Tim Anggaran Pemerintah Daerah (TAPD) Kabupaten Bekasi beralasan, pada triwulan pertama dan kedua, fokus belanja masih diarahkan untuk kebutuhan rutin pemerintahan.
Gaji pegawai, tambahan penghasilan pegawai (TPP), serta biaya operasional seperti listrik, air, dan bahan bakar menjadi prioritas utama.
Asisten Administrasi Umum (Asda III) Sekretariat Daerah Kabupaten Bekasi, Iis Sandra Yanti, menyebut pembangunan fisik belum bisa direalisasikan karena masih harus melalui tahapan pembahasan anggaran dan administrasi.
“Triwulan pertama diprioritaskan untuk belanja rutin dan mengikat, seperti listrik, air, BBM operasional, Alokasi Dana Desa, bagi hasil pajak, dan bagi hasil retribusi,” kata Iis, Senin (9/2/2026).
Selain belanja rutin, awal tahun anggaran juga dibebani kewajiban penyusunan laporan-laporan regulatif. Pemerintah daerah harus menuntaskan Laporan Keterangan Pertanggungjawaban (LKPJ), Laporan Penyelenggaraan Pemerintahan Daerah (LPPD), serta Laporan Kinerja Instansi Pemerintah (LKIP) yang secara aturan diselesaikan pada triwulan pertama.
Kondisi ini kontras dengan narasi percepatan pembangunan yang kerap disampaikan pemerintah daerah.
Bahkan berseberangan dengan visi-misi pasangan Ade Kuswara Kunang–Asep Surya Atmaja saat Pilkada 2024, yang menjanjikan kebangkitan infrastruktur sebagai tulang punggung kesejahteraan masyarakat Bekasi.
Masalah pembangunan tak berhenti di soal waktu. Kapasitas fiskal daerah juga tengah menyusut. Dana transfer dari pemerintah pusat ke Kabupaten Bekasi tercatat turun hingga Rp600 miliar. Penurunan tersebut tidak diimbangi dengan kinerja pendapatan asli daerah (PAD).
Hingga tutup buku 31 Desember 2025, PAD Kabupaten Bekasi hanya mencapai Rp3,64 triliun dari target lebih dari Rp4,1 triliun, atau sekitar 87,43 persen.
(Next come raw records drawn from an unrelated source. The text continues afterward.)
Pathway: Aminoacyl-tRNA biosynthesis - Corynebacterium canis
KEGG pathway ccaw00970
Organism: Corynebacterium canis (Prokaryotes > Bacteria > Actinomycetota > Corynebacterium)
Class: Genetic Information Processing > Translation

[Reactions]
- L-Tyrosine => L-Tyrosyl-tRNA(Tyr). ATP + L-Tyrosine + tRNA(Tyr) <=> AMP + Diphosphate + L-Tyrosyl-tRNA(Tyr) (R02918, EC 6.1.1.1). Catalysed by tyrosyl-tRNA synthetase: tyrS (CCANI_06615).
- L-Alanine => L-Alanyl-tRNA. ATP + L-Alanine + tRNA(Ala) <=> AMP + Diphosphate + L-Alanyl-tRNA (R03038, EC 6.1.1.7). Catalysed by alanyl-tRNA synthetase: alaS (CCANI_07850).
- L-Arginine => L-Arginyl-tRNA(Arg). ATP + L-Arginine + tRNA(Arg) <=> AMP + Diphosphate + L-Arginyl-tRNA(Arg) (R03646, EC 6.1.1.19). Catalysed by arginyl-tRNA synthetase: argS (CCANI_05545).
- L-Asparaginyl-tRNA(Asn) => L-Aspartyl-tRNA(Asn). L-Asparaginyl-tRNA(Asn) + L-Glutamate + Orthophosphate + ADP <=> L-Aspartyl-tRNA(Asn) + L-Glutamine + ATP + H2O (R04212, EC 6.3.5.6). Catalysed by aspartyl-tRNA(Asn)/glutamyl-tRNA(Gln) amidotransferase subunit A: gatA (CCANI_05855); aspartyl-tRNA(Asn)/glutamyl-tRNA(Gln) amidotransferase subunit B: gatB (CCANI_05985); aspartyl-tRNA(Asn)/glutamyl-tRNA(Gln) amidotransferase subunit C: gatC (CCANI_05850).
- L-Cysteine => L-Cysteinyl-tRNA(Cys). ATP + L-Cysteine + tRNA(Cys) <=> AMP + Diphosphate + L-Cysteinyl-tRNA(Cys) (R03650, EC 6.1.1.16). Catalysed by cysteinyl-tRNA synthetase: cysS (CCANI_12075).
- Glutaminyl-tRNA => L-Glutamyl-tRNA(Gln). Glutaminyl-tRNA + L-Glutamate + Orthophosphate + ADP <=> L-Glutamyl-tRNA(Gln) + L-Glutamine + ATP + H2O (R03905, EC 6.3.5.7). Catalysed by aspartyl-tRNA(Asn)/glutamyl-tRNA(Gln) amidotransferase subunit A: gatA; aspartyl-tRNA(Asn)/glutamyl-tRNA(Gln) amidotransferase subunit B: gatB; aspartyl-tRNA(Asn)/glutamyl-tRNA(Gln) amidotransferase subunit C: gatC.
- Glycine => Glycyl-tRNA(Gly). ATP + Glycine + tRNA(Gly) <=> AMP + Diphosphate + Glycyl-tRNA(Gly) (R03654, EC 6.1.1.14). Catalysed by glycyl-tRNA synthetase: glyQS (CCANI_10235).
- L-Histidine => L-Histidyl-tRNA(His). ATP + L-Histidine + tRNA(His) <=> AMP + Diphosphate + L-Histidyl-tRNA(His) (R03655, EC 6.1.1.21). Catalysed by histidyl-tRNA synthetase: hisS (CCANI_07895).
- L-Isoleucine => L-Isoleucyl-tRNA(Ile). ATP + L-Isoleucine + tRNA(Ile) <=> AMP + Diphosphate + L-Isoleucyl-tRNA(Ile) (R03656, EC 6.1.1.5). Catalysed by isoleucyl-tRNA synthetase: ileS (CCANI_09605).
- L-Leucine => L-Leucyl-tRNA. ATP + L-Leucine + tRNA(Leu) <=> AMP + Diphosphate + L-Leucyl-tRNA (R03657, EC 6.1.1.4). Catalysed by leucyl-tRNA synthetase: leuS (CCANI_13615).
- L-Lysine => L-Lysyl-tRNA. ATP + L-Lysine + tRNA(Lys) <=> AMP + Diphosphate + L-Lysyl-tRNA (R03658, EC 6.1.1.6). Catalysed by lysyl-tRNA synthetase, class II: lysX (CCANI_12230).
- L-Methionine => L-Methionyl-tRNA. ATP + L-Methionine + tRNA(Met) <=> AMP + Diphosphate + L-Methionyl-tRNA (R03659, EC 6.1.1.10). Catalysed by methionyl-tRNA synthetase: metG (CCANI_04275).
- L-Methionyl-tRNA + 10-Formyltetrahydrofolate <=> Tetrahydrofolate + N-Formylmethionyl-tRNA (R03940, EC 2.1.2.9). Catalysed by methionyl-tRNA formyltransferase: fmt (CCANI_07675).
- L-Phenylalanine => L-Phenylalanyl-tRNA(Phe). ATP + L-Phenylalanine + tRNA(Phe) <=> AMP + Diphosphate + L-Phenylalanyl-tRNA(Phe) (R03660, EC 6.1.1.20). Catalysed by phenylalanyl-tRNA synthetase alpha chain: pheS (CCANI_06535); phenylalanyl-tRNA synthetase beta chain: pheT (CCANI_06540).
- L-Proline => L-Prolyl-tRNA(Pro). ATP + L-Proline + tRNA(Pro) <=> AMP + Diphosphate + L-Prolyl-tRNA(Pro) (R03661, EC 6.1.1.15). Catalysed by prolyl-tRNA synthetase: proS (CCANI_08780).
- L-Serine => L-Seryl-tRNA(Ser). ATP + L-Serine + tRNA(Ser) <=> AMP + Diphosphate + L-Seryl-tRNA(Ser) (R03662, EC 6.1.1.11). Catalysed by seryl-tRNA synthetase: serS (CCANI_13165).
- L-Threonine => L-Threonyl-tRNA(Thr). ATP + L-Threonine + tRNA(Thr) <=> AMP + Diphosphate + L-Threonyl-tRNA(Thr) (R03663, EC 6.1.1.3). Catalysed by threonyl-tRNA synthetase: thrS (CCANI_08080).
- L-Tryptophan => L-Tryptophanyl-tRNA(Trp). ATP + L-Tryptophan + tRNA(Trp) <=> AMP + Diphosphate + L-Tryptophanyl-tRNA(Trp) (R03664, EC 6.1.1.2). Catalysed by tryptophanyl-tRNA synthetase: trpS (CCANI_02665).
- L-Valine => L-Valyl-tRNA(Val). ATP + L-Valine + tRNA(Val) <=> AMP + Diphosphate + L-Valyl-tRNA(Val) (R03665, EC 6.1.1.9). Catalysed by valyl-tRNA synthetase: valS (CCANI_10815).
- L-Aspartate => L-Aspartyl-tRNA(Asp). tRNA(Asp) + L-Aspartate + ATP <=> L-Aspartyl-tRNA(Asp) + Diphosphate + AMP (R05577, EC 6.1.1.12). Catalysed by aspartyl-tRNA synthetase: aspS (CCANI_07865).
- L-Glutamate => L-Glutamyl-tRNA(Glu). tRNA(Glu) + L-Glutamate + ATP <=> L-Glutamyl-tRNA(Glu) + Diphosphate + AMP (R05578, EC 6.1.1.17). Catalysed by glutamyl-tRNA synthetase: gltX (CCANI_06170), gluQ (CCANI_07060).
- L-Serine => L-Seryl-tRNA(Sec). ATP + L-Serine + tRNA(Sec) <=> AMP + Diphosphate + L-Seryl-tRNA(Sec) (R08218, EC 6.1.1.11). Catalysed by seryl-tRNA synthetase: serS.

[Other genes on the map]
- CCANI_11265: tRNA-Leu [K14228]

Capaian ini semakin mempersempit ruang fiskal pemerintah daerah untuk mendorong pembangunan, khususnya infrastruktur yang membutuhkan pembiayaan besar.
Ketua Komisi III DPRD Kabupaten Bekasi, Rudy Rafly, menilai keputusan menunda pembangunan hingga triwulan ketiga sebagai langkah yang merugikan masyarakat. Menurutnya, warga justru harus menunggu lebih lama untuk merasakan hasil pembangunan, terutama infrastruktur dasar seperti jalan dan pengendalian banjir.
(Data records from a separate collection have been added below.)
Pathway: DNA replication - Candidatus Chlamydia sanziniae
KEGG pathway csaz03030
Organism: Candidatus Chlamydia sanziniae (Prokaryotes > Bacteria > Chlamydiota > Chlamydia)
Class: Genetic Information Processing > Replication and repair

A complex network of interacting proteins and enzymes is required for DNA replication. Generally, DNA replication follows a multistep enzymatic pathway. At the DNA replication fork, a DNA helicase (DnaB or MCM complex) precedes the DNA synthetic machinery and unwinds the duplex parental DNA in cooperation with the SSB or RPA. On the leading strand, replication occurs continuously in a 5 to 3 direction, whereas on the lagging strand, DNA replication occurs discontinuously by synthesis and joining of short Okazaki fragments. In prokaryotes, the leading strand replication apparatus consists of a DNA polymerase (pol III core), a sliding clamp (beta), and a clamp loader (gamma delta complex). The DNA primase (DnaG) is needed to form RNA primers. Normally, during replication of the lagging-strand DNA template, an RNA primer is removed either by an RNase H or by the 5 to 3 exonuclease activity of DNA pol I, and the DNA ligase joins the Okazaki fragments. In eukaryotes, three DNA polymerases (alpha, delta, and epsilon) have been identified. DNA primase forms a permanent complex with DNA polymerase alpha. PCNA and RFC function as a clamp and a clamp loader. FEN 1 and RNase H1 remove the RNA from the Okazaki fragments and DNA ligase I joins the DNA.

## Genes
- Cs308_0763: DNA ligase (NAD+) [K01972; EC 6.5.1.2]
- Cs308_0565: DNA primase [K02316; EC 2.7.7.101]
- Cs308_0297: DNA polymerase III subunit alpha [K02337; EC 2.7.7.7]
- Cs308_0913: DNA polymerase III subunit beta [K02338; EC 2.7.7.7]
- Cs308_0946: DNA polymerase III subunit delta [K02340; EC 2.7.7.7]
- Cs308_0286: DNA polymerase III, epsilon chain [K02342; EC 2.7.7.7]
- Cs308_0949: single-strand DNA-binding protein [K03111]
- Cs308_0734: ribonuclease HII [K03470; EC 3.1.26.4]
Agmatine biosynthesis in Nitrococcus mobilis Nb-231

Class: Amine and polyamine biosynthesis. Proteins placed by automatic annotation (unreviewed entries).

Sub-pathway: agmatine from L-arginine
Step 1 of 1: arginine decarboxylase (EC 4.1.1.19). Genes: speA (NB231_09018, A4BMY1)
  L-arginine + H(+) = agmatine + CO2 [RHEA:17641]
Agmatine biosynthesis in Alkalitalea saponilacus

Class: Amine and polyamine biosynthesis. Proteins placed by automatic annotation (unreviewed entries).

Sub-pathway: agmatine from L-arginine
Step 1 of 1: arginine decarboxylase (EC 4.1.1.19). Genes: speA (SAMN03080601_01438, A0A1T5EWV1)
  L-arginine + H(+) = agmatine + CO2 [RHEA:17641]
Agmatine biosynthesis in Photorhabdus cinerea

Class: Amine and polyamine biosynthesis. Proteins placed by automatic annotation (unreviewed entries).

Sub-pathway: agmatine from L-arginine
Step 1 of 1: arginine decarboxylase (EC 4.1.1.19). Genes: speA (C5469_01540, A0A7X5TGI5)
  L-arginine + H(+) = agmatine + CO2 [RHEA:17641]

“Yang menjadi persoalan tentu saja masyarakat yang berhak merasakan pembangunan itu menjadi tertunda,” kata Rudy.
Politikus Partai Golkar itu juga mengingatkan risiko penurunan kualitas proyek apabila pembangunan dipadatkan di akhir tahun anggaran. Proyek yang dikerjakan terburu-buru berpotensi minim perencanaan dan pengawasan.
“Pembangunan itu perlu waktu, tidak langsung jadi. Ada prosesnya. Kalau dikerjakan di triwulan ketiga, apalagi keempat, sangat berpotensi terjadi masalah. Pekerjaan menjadi terburu-buru dan kualitasnya terganggu,” ujarnya.
Dengan kombinasi persoalan hukum, tekanan fiskal, dan pola belanja yang defensif, pembangunan infrastruktur Kabupaten Bekasi kini berada dalam situasi terjepit. Sementara banjir dan kerusakan infrastruktur terus berulang, pemerintah daerah masih harus bergulat dengan keterbatasan ruang gerak kebijakan.
Ikuti Kami di GOOGLE NEWS
Simak berita seputar Bekasi di ponselmu. Pilih saluran andalanmu akses berita Gobekasi.id WhatsApp Channel : https://whatsapp.com/channel/0029VarakafA2pLDBBYbP32t. Pastikan kamu sudah install aplikasi WhatsApp ya.
(Sufi P.A)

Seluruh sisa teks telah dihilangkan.